Die Straßen ins Bergland sind kurvenreich; für die Fahrt sollten ausreichend Zeit und, bei Nachtfahrten, Vorsicht eingeplant werden.
Essen und lokale Produkte
In Kodaikanal gibt es Restaurants mit südindischer Küche (Tamil-Gerichte) sowie Cafés und Bäckereien. Die Region ist bekannt für frisches Obst und Gemüse, selbstgemachte Schokolade, hausgemachte Marmeladen und lokale Honigprodukte. Auf Märkten finden sich auch Souvenirs wie Handarbeiten und lokale Kräuterprodukte.
Tipps für Besucher
- Packen Sie warme Kleidung für Abende und Nächte ein, auch im Sommer.
- Regenschutz ist in den Monsunmonaten wichtig; gute Schuhe für Wanderungen und nasse Wege.
- Rücksicht auf Natur und Kultur: keinen Müll wegwerfen, Pflanzen und Tiere nicht stören.
- Informationen zu Öffnungszeiten und Eintrittspreisen der Sehenswürdigkeiten vorher prüfen; einige Bereiche (z. B. Berijam Lake) benötigen Genehmigungen.

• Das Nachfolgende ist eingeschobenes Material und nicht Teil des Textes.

NACUP | Niacin [extracellular] -> Niacin [cytosol] | several | - | unknown gene | -
Ammonia transport via diffusion | NH3 [extracellular] <-> NH3 [cytosol] | several | - | MBd1999orMBd1998orMBd2202 | -
phenylacetate transport in via proton symporter | H+ [extracellular] + PACT [extracellular] <-> H+ [cytosol] + PACT [cytosol] | several | - | unknown gene | -
Orthophosphate-ABC transport | H2O [cytosol] + ATP [cytosol] + Phosphate [extracellular] -> ADP [cytosol] + 2 Phosphate [cytosol] + H+ [cytosol] | several | 3.6.3.27, 3.A.1.7.-, 7.3.2.1 | MBd1001andMBd1002andMBd1000andMBd0999 | -
PNTOt2 | H+ [extracellular] + PAN [extracellular] <-> H+ [cytosol] + PAN [cytosol] | several | - | unknown gene | -
L-Proline-ABC transport | H2O [cytosol] + ATP [cytosol] + L-Proline [extracellular] -> ADP [cytosol] + Phosphate [cytosol] + H+ [cytosol] + L-Proline [cytosol] | several | 3.6.3.22 | MBd0900andMBd0901andMBd0902 | -
L-proline transport in via proton symport | H+ [extracellular] + L-Proline [extracellular] -> H+ [cytosol] + L-Proline [cytosol] | several | - | MBd4866orMBd4376 | -
Pyruvate transport via proton symport | Pyruvate [extracellular] + H+ [extracellular] <-> Pyruvate [cytosol] + H+ [cytosol] | several | - | unknown gene | -
riboflavin transport in/out via proton symport | H+ [extracellular] + Riboflavin [extracellular] -> H+ [cytosol] + Riboflavin [cytosol] | several | - | unknown gene | -
sulfate transport exchange via proton symport | H+ [extracellular] + Sulfite [extracellular] <-> H+ [cytosol] + Sulfite [cytosol] | several | - | unknown gene | -
sulfate transport in via proton symport | Sulfate [extracellular] + H+ [extracellular] -> Sulfate [cytosol] + H+ [cytosol] | several | 2.A.53.-.- | MBd0173 | -
sulfur diffusion | S [extracellular] <-> S [cytosol] | several | - | unknown gene | -
Sulfate-ABC transport | H2O [cytosol] + ATP [cytosol] + Sulfate [extracellular] -> ADP [cytosol] + Phosphate [cytosol] + Sulfate [cytosol] + H+ [cytosol] | several | 3.6.3.25 | (MBd3880orMBd3971orMBd0407)and(MBd3881orMBd3972orMBd0408)and(MBd3882orMBd3973)andMBd3879 | -
Thiamin-ABC transport | H2O [cytosol] + ATP [cytosol] + Thiamin [extracellular] -> ADP [cytosol] + Phosphate [cytosol] + H+ [cytosol] + Thiamin [cytosol] | several | 7.6.2.p | unknown gene | -
Trimethylamine symport | H+ [extracellular] + (CH3)3N [extracellular] <-> H+ [cytosol] + (CH3)3N [cytosol] | several | - | MBd3604 | -
Thiosulfate-ABC transport | H2O [cytosol] + ATP [cytosol] + H2S2O3 [extracellular] -> ADP [cytosol] + Phosphate [cytosol] + H+ [cytosol] + H2S2O3 [cytosol] | several | 3.6.3.25, 7.3.2.d | (MBd3880orMBd3971orMBd0407)and(MBd3881orMBd3972orMBd0408)and(MBd3882orMBd3973)andMBd3879 | -
unknown cobalamin degradation product diffusion | unknown degradation product of cbl1 for adocbl-HBI synthesis [extracellular] <-> unknown degradation product of cbl1 for adocbl-HBI synthesis [cytosol] | several | - | unknown gene | -
One subsystem of R_gnavus (DriesClose/Validation-PaRMMoSaHN), a genome-scale metabolic model of an organism or community that the file does not name: 7 reactions and 2 genes.

reaction | equation | compartment | EC | gene rule | PMID
L-Cysteine hydrogen-sulfide-lyase (deaminating; pyruvate-forming) | H2O + L-Cysteine → H+ + Pyruvate + NH3 + H2S | cytosol | 4.4.1.1, 4.2.1.15 | BPNJPA_09045 or BPNJPA_14750 | -
L-Cystine L-Cysteine-lyase (deaminating) | H2O + L-Cystine ⇌ Pyruvate + NH3 + Thiocysteine | cytosol | 4.4.1.1, 4.2.1.15 | BPNJPA_09045 or BPNJPA_14750 | -
Cystathionine L-homocysteine-lyase (deaminating) | H2O + Cystathionine → Pyruvate + NH3 + Homocysteine | cytosol | 4.4.1.13, 4.4.1.6, 4.4.1.8 | BPNJPA_09045 | -
Selenocystathionine L-homocysteine-lyase (deaminating) | H2O + Selenocystathionine → Pyruvate + NH3 + Selenohomocysteine | cytosol | 4.4.1.13, 4.4.1.6, 4.4.1.8 | BPNJPA_09045 | -
S-Alkyl-L-cysteine alkylthiol-lyase (deaminating) | H2O + H+ + S-Alkyl-L-cysteine → Pyruvate + NH3 + Alkyl thiol | cytosol | 4.4.1.13, 4.4.1.6, 4.4.1.8 | BPNJPA_09045 | -
RS-CH2-CH(NH3+)COO- thiol-lyase (deaminating) | H2O + H+ + S-Aryl-L-cysteine → Pyruvate + NH3 + RSH | cytosol | 4.4.1.13, 4.4.1.6, 4.4.1.8 | BPNJPA_09045 | -
L-cystathionine L-homocysteine-lyase (deaminating; pyruvate-forming) | H2O + (2R)-2-azaniumyl-4-{[(2R)-2-azaniumyl-2-carboxylatoethyl]sulfanyl}butanoate → Pyruvate + NH3 + Homocysteine | cytosol | 4.4.1.13, 4.4.1.6, 4.4.1.8 | BPNJPA_09045 | -

Genes: BPNJPA_09045, BPNJPA_14750

Subsystem: glutathione-mediated detoxification I
176. Ferrocytochrome-c:oxygen oxidoreductase (rxn00058_c0), EC 1.7.2.1, 1.9.3.1
   O2 + 4 H+ + 4 Cytochrome c2+ <=> 2 H2O + 4 Cytochrome c3+  (cytosol)
   Genes: AFK25_RS05000 or AFK25_RS05015 or AFK25_RS05005 or AFK25_RS05010

177. N-(omega)-Hydroxyarginine,NADPH:oxygen oxidoreductase (rxn00082_c0), EC 1.14.13.39
   NADPH + O2 + 2 N-(omega)-Hydroxyarginine <=> NADP + 5 H+ + 2 Citrulline + 2 NO  (cytosol)
   Genes: AFK25_RS01645

178. aldehyde dehydrogenase (aminoacetaldehyde, NAD) (rxn05735_c0)
   H2O + NAD + Aminoacetaldehyde => NADH + Glycine + 2 H+  (cytosol)
   Genes: AFK25_RS08340 and AFK25_RS01425 and AFK25_RS08260 and AFK25_RS06275

179. aminopeptidase (rxn12643_c0), EC 3.4.13.18
   H2O + Ala-Leu => L-Alanine + L-Leucine  (cytosol)
   Genes: AFK25_RS00715 or AFK25_RS09895

180. FACOAL170(anteiso) (rxn05251_c0), EC 6.2.1.3
   ATP + CoA + fa12 => PPi + AMP + fa12coa  (cytosol)
   Genes: AFK25_RS06790 and AFK25_RS02950 and AFK25_RS08080 and AFK25_RS01010 and AFK25_RS11310 and AFK25_RS11765

181. Protein biosynthesis (rxn13782_c0)
   => Protein biosynthesis  (cytosol)
   Genes: AFK25_RS00645 and AFK25_RS00655 and AFK25_RS00690 and AFK25_RS05450 and AFK25_RS00585 and AFK25_RS05135 and AFK25_RS10725 and AFK25_RS00550 and AFK25_RS00615 and AFK25_RS00215 and AFK25_RS00660 and AFK25_RS00490 and AFK25_RS01400 and AFK25_RS00680 and AFK25_RS14540 and AFK25_RS00610 and AFK25_RS11355 and AFK25_RS00095 and AFK25_RS11500 and AFK25_RS00430 and AFK25_RS11350 and AFK25_RS11495 and AFK25_RS00745 and AFK25_RS01405 and AFK25_RS14565 and AFK25_RS00675 and AFK25_RS00630 and AFK25_RS00620 and AFK25_RS00695 and AFK25_RS03435 and AFK25_RS05895 and AFK25_RS00730 and AFK25_RS11820 and AFK25_RS10910 and AFK25_RS00500 and AFK25_RS10335 and AFK25_RS11055 and AFK25_RS10730 and AFK25_RS05405 and AFK25_RS00635 and AFK25_RS00555 and AFK25_RS14640 and AFK25_RS11510 and AFK25_RS00580 and AFK25_RS00665 and AFK25_RS05295 and AFK25_RS05800 and AFK25_RS10400 and AFK25_RS14555 and AFK25_RS00605 and AFK25_RS07225 and AFK25_RS05530 and AFK25_RS00735 and AFK25_RS10900 and AFK25_RS00525 and AFK25_RS00650 and AFK25_RS12025 and AFK25_RS13920 and AFK25_RS00625 and AFK25_RS10665 and AFK25_RS05555 and AFK25_RS00775 and AFK25_RS00700 and AFK25_RS10100 and AFK25_RS00545 and AFK25_RS00640 and AFK25_RS00725 and AFK25_RS00670 and AFK25_RS01410 and AFK25_RS08705 and AFK25_RS00770 and AFK25_RS00365 and AFK25_RS11825 and AFK25_RS14010 and AFK25_RS00685 and AFK25_RS00600

182. Maltodextrin glucosidase (dextrin) (rxn09989_c0)
   5 H2O + Dextrin => 6 D-Glucose  (cytosol)
   Genes: AFK25_RS02905 and AFK25_RS14125

183. 2-Acetolactate methylmutase (rxn02187_c0), EC 5.4.99.3
   ALCTT <=> 2-Oxo-3-hydroxyisovalerate  (cytosol)
   Genes: AFK25_RS11160

184. 3-Oxooctodecanoyl-ACP:malonyl-[acyl-carrier-protein] C-acyltransferase (decarboxylating) (rxn05460_c0), EC 2.3.1.0
   hexadecanoyl-acp + Malonyl-acyl-carrierprotein- => CO2 + ACP + 3-Oxooctodecanoyl-ACP  (cytosol)
   Genes: AFK25_RS03410 and AFK25_RS03415

185. 3-Hydroxyoctodecanoyl-ACP:NADP+ oxidoreductase (rxn05461_c0), EC 1.1.1.0
   NADPH + H+ + 3-Oxooctodecanoyl-ACP <=> NADP + 3-Hydroxyoctodecanoyl-ACP  (cytosol)
   Genes: AFK25_RS05495 and AFK25_RS11685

- Mobilfunk- und Internetempfang kann in abgelegenen Gebieten eingeschränkt sein.
Umwelt und Schutz
Kodaikanal zählt zu ökologisch sensiblen Hochlandgebieten. Herausforderungen sind wachsende touristische Infrastruktur, Abfallmanagement, Wasserqualität und gelegentliche Erosions- oder Hangrutschungen nach starken Regenfällen. Es gibt lokale Initiativen und Schutzmaßnahmen, die auf nachhaltigen Tourismus und Wiederaufforstung abzielen; Besucher können durch umsichtiges Verhalten zur Erhaltung der Landschaft beitragen.
Fazit
Kodaikanal ist ein vielseitiges Ziel für Naturliebhaber, Ruhesuchende und Aktivurlauber. Mit seinem milden Klima, den Seen, Aussichtspunkten und Wanderwegen bietet es eine willkommene Abwechslung zum heißen Tiefland. Gute Planung (Anreise, Wetter, Genehmigungen) macht den Besuch entspannter und nachhaltiger.